START Data for this task
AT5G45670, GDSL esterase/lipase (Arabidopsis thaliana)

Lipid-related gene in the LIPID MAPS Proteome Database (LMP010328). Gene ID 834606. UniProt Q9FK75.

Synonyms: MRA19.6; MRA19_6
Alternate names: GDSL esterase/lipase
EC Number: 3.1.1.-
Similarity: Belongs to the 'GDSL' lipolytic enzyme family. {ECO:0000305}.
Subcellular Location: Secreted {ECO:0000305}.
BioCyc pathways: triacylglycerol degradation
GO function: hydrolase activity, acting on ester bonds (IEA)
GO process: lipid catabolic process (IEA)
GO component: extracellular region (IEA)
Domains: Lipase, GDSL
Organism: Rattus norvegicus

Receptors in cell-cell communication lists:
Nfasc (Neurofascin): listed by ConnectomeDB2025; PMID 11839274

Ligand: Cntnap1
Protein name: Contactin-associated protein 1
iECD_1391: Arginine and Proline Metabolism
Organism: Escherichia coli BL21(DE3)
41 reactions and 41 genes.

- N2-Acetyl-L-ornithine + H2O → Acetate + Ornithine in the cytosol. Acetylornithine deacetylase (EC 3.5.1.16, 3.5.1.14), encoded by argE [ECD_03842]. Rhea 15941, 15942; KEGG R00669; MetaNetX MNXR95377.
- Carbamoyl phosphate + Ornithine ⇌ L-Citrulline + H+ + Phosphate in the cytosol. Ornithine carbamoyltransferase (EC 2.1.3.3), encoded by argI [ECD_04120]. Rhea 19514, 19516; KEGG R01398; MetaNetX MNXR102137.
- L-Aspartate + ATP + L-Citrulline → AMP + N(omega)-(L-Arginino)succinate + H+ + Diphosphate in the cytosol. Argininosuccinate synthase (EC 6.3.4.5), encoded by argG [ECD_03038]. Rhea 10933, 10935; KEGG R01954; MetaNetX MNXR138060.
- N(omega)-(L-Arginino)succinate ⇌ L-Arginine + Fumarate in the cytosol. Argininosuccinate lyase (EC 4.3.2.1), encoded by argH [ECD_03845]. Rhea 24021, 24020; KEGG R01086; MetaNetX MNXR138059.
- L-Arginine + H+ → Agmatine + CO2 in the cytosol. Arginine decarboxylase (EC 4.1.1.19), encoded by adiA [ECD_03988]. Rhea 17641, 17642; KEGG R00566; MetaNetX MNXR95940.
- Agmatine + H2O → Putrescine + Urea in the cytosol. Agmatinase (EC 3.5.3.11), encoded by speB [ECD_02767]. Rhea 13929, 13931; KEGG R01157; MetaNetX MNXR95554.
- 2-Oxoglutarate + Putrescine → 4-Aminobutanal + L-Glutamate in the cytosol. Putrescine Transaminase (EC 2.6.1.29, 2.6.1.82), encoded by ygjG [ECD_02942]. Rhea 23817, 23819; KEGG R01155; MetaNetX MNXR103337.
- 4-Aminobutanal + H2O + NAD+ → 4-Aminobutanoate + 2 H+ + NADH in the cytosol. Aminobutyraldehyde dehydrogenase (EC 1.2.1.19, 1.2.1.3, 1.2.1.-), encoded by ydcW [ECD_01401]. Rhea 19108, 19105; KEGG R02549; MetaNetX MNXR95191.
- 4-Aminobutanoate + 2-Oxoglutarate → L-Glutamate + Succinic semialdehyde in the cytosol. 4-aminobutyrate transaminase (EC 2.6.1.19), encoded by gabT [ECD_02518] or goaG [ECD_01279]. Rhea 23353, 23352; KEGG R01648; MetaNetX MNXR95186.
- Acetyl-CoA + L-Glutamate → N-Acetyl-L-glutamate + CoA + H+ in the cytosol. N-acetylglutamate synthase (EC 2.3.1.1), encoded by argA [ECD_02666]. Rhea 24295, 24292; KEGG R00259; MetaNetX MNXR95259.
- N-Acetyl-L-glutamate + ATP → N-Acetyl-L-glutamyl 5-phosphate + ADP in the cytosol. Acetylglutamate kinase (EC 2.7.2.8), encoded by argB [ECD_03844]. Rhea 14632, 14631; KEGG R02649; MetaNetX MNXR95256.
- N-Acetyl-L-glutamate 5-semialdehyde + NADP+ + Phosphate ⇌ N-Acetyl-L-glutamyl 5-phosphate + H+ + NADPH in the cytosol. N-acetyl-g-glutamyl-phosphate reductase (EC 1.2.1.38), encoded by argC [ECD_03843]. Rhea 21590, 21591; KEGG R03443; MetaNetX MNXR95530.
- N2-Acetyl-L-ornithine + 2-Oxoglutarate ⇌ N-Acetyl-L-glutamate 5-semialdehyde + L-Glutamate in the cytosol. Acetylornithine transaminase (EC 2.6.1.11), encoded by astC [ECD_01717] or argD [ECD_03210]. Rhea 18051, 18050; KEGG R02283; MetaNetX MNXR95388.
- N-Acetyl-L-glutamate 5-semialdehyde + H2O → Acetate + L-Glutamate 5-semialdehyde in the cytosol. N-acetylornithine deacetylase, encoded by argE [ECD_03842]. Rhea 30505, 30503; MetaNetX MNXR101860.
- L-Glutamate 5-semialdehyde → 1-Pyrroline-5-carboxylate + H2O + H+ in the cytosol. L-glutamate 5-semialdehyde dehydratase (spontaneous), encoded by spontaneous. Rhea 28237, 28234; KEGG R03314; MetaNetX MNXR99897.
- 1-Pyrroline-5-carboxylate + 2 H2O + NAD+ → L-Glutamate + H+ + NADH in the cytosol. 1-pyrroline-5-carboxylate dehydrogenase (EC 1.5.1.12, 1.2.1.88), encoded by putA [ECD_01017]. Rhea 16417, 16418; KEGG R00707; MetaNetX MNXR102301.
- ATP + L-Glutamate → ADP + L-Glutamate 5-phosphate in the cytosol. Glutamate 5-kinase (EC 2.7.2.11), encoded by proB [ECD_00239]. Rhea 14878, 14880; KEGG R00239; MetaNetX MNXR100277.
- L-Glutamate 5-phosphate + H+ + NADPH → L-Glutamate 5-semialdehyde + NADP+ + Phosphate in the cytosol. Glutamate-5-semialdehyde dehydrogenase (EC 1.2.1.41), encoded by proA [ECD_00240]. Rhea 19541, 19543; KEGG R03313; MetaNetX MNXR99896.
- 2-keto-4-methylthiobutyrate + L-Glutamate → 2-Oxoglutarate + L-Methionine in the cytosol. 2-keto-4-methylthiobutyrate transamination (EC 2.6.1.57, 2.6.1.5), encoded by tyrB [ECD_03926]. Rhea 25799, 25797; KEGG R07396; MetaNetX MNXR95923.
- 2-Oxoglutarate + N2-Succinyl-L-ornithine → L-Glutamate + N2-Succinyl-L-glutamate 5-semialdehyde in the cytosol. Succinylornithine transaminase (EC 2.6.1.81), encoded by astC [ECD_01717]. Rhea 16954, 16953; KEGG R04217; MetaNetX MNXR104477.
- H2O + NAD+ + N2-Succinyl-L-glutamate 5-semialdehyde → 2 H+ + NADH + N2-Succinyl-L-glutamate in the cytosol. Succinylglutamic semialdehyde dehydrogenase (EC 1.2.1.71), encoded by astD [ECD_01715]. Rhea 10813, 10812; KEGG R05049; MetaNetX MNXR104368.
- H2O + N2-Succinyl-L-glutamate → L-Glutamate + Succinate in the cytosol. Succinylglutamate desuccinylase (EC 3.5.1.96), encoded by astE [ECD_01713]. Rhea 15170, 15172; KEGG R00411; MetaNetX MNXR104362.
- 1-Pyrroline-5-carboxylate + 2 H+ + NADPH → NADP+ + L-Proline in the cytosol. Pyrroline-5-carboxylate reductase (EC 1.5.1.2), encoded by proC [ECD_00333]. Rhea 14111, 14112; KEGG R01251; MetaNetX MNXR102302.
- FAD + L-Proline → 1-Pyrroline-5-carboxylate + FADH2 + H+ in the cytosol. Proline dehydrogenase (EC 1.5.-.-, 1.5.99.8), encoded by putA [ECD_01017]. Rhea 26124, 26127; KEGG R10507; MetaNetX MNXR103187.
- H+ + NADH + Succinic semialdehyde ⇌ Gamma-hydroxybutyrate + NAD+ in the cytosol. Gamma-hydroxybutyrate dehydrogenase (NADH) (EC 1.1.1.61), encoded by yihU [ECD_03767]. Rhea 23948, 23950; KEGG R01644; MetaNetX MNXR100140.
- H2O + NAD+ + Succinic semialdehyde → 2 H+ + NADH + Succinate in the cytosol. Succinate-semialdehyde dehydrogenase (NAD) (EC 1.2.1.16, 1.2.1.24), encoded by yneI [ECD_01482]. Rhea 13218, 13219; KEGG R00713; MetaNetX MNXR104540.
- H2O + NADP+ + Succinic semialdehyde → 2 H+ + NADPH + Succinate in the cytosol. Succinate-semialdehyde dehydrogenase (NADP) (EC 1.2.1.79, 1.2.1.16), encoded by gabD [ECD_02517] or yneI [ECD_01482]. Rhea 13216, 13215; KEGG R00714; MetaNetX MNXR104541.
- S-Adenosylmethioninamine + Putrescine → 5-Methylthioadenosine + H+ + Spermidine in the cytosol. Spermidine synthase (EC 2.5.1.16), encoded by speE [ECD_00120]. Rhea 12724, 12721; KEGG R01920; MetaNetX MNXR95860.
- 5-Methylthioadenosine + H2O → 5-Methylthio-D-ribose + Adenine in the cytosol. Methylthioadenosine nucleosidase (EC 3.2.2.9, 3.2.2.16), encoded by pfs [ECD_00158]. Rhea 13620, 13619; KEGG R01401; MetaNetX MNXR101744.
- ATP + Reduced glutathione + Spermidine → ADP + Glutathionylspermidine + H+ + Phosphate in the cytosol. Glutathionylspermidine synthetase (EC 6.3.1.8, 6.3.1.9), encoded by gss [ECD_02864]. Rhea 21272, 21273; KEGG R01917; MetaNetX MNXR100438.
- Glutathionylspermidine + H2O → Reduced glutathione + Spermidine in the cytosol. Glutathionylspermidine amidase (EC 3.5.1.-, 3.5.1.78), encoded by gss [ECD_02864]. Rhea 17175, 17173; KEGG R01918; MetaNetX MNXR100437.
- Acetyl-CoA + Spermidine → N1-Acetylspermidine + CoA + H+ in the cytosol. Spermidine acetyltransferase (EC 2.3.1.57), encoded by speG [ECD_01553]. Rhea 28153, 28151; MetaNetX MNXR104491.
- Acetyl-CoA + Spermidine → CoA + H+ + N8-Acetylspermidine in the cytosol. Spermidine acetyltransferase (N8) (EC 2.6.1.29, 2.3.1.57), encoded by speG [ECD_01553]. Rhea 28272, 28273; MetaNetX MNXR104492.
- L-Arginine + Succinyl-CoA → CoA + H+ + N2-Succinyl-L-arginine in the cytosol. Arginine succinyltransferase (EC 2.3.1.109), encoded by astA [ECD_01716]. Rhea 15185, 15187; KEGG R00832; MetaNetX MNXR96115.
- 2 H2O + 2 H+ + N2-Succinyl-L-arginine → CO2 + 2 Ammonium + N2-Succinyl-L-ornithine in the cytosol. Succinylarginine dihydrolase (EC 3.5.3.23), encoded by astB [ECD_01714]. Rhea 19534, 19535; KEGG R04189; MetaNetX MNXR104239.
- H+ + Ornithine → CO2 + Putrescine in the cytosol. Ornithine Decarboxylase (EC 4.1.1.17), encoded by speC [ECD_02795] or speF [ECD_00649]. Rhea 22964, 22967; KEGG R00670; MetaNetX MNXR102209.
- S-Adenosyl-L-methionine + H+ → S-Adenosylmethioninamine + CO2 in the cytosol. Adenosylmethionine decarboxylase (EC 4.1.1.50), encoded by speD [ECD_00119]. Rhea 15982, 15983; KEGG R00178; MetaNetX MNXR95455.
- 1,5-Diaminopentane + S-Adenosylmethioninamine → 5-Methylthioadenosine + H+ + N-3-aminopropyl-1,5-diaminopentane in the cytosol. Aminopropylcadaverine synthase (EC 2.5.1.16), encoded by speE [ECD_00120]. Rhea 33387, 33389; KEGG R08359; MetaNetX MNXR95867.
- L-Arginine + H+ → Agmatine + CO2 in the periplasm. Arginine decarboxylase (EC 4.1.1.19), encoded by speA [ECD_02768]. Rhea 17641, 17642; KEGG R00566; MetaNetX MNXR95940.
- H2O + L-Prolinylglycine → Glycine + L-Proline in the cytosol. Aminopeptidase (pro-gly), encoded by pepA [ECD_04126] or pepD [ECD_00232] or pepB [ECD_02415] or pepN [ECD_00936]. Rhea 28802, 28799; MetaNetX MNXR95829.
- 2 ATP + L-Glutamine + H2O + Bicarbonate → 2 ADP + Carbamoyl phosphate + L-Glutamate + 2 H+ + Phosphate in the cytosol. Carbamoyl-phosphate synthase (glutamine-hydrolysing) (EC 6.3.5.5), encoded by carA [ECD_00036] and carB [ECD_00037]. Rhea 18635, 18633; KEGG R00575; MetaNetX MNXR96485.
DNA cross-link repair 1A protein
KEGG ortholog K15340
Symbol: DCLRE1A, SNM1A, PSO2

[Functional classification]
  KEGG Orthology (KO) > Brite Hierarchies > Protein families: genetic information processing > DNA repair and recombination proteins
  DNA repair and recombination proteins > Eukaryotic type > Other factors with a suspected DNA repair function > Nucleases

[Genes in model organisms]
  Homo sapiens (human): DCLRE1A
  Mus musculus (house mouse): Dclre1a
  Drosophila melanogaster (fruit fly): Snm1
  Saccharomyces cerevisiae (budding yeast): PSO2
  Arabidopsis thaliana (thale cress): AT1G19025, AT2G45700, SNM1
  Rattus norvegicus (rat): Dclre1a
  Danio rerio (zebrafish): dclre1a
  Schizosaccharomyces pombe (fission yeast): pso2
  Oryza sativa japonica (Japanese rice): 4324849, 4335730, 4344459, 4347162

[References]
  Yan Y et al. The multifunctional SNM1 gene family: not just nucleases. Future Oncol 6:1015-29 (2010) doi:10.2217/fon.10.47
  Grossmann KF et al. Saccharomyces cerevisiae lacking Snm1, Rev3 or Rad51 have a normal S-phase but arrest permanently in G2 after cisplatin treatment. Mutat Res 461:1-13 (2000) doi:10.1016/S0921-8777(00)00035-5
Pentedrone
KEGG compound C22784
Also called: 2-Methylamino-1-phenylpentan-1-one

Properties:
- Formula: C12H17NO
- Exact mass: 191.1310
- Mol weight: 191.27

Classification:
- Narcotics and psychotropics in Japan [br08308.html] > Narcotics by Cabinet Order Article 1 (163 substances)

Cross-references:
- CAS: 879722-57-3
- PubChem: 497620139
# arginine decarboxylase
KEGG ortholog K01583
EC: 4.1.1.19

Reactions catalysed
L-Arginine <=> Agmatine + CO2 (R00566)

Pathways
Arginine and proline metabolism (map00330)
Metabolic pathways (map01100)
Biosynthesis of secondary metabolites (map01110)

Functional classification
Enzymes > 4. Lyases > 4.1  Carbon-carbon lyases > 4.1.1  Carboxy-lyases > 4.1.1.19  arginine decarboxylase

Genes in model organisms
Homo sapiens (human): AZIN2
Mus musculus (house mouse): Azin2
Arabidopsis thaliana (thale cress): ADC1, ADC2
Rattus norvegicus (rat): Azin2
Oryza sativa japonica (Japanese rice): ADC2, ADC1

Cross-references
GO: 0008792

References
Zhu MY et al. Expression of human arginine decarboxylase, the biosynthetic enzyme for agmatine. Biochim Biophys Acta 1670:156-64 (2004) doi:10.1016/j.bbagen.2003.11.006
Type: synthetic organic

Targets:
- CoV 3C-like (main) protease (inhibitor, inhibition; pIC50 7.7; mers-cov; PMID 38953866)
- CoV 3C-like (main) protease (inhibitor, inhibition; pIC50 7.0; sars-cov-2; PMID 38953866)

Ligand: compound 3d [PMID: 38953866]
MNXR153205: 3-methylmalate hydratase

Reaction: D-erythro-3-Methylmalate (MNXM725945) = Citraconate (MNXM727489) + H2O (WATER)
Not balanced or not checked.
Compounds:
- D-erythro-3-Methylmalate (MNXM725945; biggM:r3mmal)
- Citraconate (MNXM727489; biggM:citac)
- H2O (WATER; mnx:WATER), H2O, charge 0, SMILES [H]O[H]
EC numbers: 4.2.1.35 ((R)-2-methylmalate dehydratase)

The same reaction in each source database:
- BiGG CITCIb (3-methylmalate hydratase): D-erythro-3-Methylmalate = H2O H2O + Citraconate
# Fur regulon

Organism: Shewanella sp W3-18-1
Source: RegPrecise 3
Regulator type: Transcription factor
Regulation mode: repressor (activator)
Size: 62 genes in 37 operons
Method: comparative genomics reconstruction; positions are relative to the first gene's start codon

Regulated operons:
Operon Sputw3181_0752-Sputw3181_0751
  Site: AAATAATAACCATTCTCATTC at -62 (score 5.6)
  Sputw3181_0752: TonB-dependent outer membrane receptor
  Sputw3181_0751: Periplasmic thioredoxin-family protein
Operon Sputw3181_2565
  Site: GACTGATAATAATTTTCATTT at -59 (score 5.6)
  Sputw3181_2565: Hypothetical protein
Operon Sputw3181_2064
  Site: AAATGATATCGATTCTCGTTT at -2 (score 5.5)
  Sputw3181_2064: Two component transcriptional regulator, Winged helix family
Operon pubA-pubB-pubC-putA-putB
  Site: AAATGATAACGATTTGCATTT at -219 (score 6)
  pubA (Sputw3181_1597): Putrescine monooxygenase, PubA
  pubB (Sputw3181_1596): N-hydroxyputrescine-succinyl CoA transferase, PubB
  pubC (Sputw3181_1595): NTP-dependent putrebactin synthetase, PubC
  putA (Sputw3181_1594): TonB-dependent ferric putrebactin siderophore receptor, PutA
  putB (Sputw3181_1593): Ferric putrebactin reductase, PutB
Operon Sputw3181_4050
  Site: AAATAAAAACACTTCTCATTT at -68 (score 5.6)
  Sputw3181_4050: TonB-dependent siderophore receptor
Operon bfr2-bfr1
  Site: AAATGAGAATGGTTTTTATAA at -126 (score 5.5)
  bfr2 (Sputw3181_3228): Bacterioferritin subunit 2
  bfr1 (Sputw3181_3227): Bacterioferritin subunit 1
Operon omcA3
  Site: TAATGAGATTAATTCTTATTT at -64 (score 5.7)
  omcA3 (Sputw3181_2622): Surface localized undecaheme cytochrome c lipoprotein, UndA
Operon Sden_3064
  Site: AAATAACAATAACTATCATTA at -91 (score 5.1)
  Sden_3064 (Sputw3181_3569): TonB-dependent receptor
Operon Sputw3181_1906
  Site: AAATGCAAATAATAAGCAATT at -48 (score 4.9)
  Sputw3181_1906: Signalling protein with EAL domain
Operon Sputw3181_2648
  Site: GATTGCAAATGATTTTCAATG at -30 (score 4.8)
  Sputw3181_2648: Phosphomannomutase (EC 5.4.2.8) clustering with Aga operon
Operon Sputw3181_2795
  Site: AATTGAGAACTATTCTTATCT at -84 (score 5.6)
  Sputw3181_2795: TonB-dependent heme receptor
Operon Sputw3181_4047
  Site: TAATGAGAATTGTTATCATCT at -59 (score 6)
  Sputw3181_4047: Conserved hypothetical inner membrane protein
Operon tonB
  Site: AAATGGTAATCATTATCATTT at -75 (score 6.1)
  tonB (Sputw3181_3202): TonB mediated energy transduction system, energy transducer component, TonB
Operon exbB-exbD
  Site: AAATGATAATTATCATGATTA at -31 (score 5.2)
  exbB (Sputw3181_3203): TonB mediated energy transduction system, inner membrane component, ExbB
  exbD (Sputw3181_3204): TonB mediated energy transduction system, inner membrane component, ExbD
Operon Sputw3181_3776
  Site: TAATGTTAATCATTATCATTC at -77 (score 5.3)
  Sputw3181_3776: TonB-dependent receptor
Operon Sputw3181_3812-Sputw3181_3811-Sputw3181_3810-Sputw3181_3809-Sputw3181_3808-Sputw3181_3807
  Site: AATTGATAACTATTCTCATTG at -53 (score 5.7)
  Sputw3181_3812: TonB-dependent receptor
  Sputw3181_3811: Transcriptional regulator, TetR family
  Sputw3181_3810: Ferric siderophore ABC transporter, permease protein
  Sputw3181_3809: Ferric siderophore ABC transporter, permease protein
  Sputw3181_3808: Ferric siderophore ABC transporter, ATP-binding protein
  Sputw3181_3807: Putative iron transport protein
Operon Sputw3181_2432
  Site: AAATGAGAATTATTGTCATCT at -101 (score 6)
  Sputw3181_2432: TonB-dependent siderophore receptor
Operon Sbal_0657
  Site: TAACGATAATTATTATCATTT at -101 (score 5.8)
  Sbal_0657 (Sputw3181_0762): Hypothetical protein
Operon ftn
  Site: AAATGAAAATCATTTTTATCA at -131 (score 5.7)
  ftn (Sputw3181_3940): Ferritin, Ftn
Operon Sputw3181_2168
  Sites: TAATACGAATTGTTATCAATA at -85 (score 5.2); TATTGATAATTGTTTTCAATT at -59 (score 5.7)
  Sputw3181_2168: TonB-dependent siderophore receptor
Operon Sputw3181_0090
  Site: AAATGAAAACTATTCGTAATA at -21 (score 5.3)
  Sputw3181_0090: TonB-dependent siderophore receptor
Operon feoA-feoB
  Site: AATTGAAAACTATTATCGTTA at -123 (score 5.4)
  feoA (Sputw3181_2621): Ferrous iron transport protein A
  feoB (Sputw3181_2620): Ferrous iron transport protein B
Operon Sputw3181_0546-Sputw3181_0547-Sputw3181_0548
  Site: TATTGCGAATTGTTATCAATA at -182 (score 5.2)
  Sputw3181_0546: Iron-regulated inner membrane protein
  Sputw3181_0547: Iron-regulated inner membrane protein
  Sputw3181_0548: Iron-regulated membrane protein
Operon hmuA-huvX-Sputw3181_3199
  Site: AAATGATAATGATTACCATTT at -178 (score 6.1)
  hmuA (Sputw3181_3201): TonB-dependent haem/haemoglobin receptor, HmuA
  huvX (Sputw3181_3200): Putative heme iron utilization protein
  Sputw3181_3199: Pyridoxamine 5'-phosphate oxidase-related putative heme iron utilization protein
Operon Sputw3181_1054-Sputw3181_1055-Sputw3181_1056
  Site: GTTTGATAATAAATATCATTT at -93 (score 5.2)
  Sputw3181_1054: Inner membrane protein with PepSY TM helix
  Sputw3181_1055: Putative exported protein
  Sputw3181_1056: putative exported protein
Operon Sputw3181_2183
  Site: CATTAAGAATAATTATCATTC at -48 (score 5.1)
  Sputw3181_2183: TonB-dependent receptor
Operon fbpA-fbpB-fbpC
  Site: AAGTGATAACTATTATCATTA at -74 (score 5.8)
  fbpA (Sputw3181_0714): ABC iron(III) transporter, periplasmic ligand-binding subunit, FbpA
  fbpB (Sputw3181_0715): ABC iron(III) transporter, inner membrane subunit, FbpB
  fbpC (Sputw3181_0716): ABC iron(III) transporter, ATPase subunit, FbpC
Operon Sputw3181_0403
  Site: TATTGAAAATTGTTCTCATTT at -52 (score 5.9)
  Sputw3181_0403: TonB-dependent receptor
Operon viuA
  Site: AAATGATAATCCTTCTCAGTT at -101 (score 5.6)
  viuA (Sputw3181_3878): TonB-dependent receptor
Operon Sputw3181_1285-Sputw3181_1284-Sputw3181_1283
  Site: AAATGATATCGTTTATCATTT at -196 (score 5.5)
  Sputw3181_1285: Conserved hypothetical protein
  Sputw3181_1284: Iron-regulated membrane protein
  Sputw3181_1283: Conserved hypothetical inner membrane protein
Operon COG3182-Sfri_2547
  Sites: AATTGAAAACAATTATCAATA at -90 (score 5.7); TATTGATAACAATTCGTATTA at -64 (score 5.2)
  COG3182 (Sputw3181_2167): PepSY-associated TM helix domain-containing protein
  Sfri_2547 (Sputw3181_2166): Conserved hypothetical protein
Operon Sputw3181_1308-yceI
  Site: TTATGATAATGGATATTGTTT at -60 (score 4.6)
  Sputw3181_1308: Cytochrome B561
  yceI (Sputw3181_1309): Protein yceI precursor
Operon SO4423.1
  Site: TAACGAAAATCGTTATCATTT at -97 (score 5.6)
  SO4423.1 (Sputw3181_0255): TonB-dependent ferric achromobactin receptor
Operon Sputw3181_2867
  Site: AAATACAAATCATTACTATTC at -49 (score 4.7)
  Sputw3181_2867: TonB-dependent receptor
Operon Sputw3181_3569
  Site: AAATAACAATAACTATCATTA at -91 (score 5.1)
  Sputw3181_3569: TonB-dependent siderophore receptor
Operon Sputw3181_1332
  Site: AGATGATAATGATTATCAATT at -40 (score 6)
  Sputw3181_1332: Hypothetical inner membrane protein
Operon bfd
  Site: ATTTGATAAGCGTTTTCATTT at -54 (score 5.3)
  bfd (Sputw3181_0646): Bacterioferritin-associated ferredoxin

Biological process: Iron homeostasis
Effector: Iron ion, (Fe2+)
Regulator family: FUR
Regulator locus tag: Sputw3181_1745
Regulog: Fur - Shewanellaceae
END Data for this task
— Task to carry out —
In the entries above, restate word for word the lines between the one holding "- N-Acetyl-L-glutamate 5-semialdehyde + H2O" and the one holding "- 1-Pyrroline-5-carboxylate + 2 H2O", inclusive, and nothing besides.

— Expected answer —
- N-Acetyl-L-glutamate 5-semialdehyde + H2O → Acetate + L-Glutamate 5-semialdehyde in the cytosol. N-acetylornithine deacetylase, encoded by argE [ECD_03842]. Rhea 30505, 30503; MetaNetX MNXR101860.
- L-Glutamate 5-semialdehyde → 1-Pyrroline-5-carboxylate + H2O + H+ in the cytosol. L-glutamate 5-semialdehyde dehydratase (spontaneous), encoded by spontaneous. Rhea 28237, 28234; KEGG R03314; MetaNetX MNXR99897.
- 1-Pyrroline-5-carboxylate + 2 H2O + NAD+ → L-Glutamate + H+ + NADH in the cytosol. 1-pyrroline-5-carboxylate dehydrogenase (EC 1.5.1.12, 1.2.1.88), encoded by putA [ECD_01017]. Rhea 16417, 16418; KEGG R00707; MetaNetX MNXR102301.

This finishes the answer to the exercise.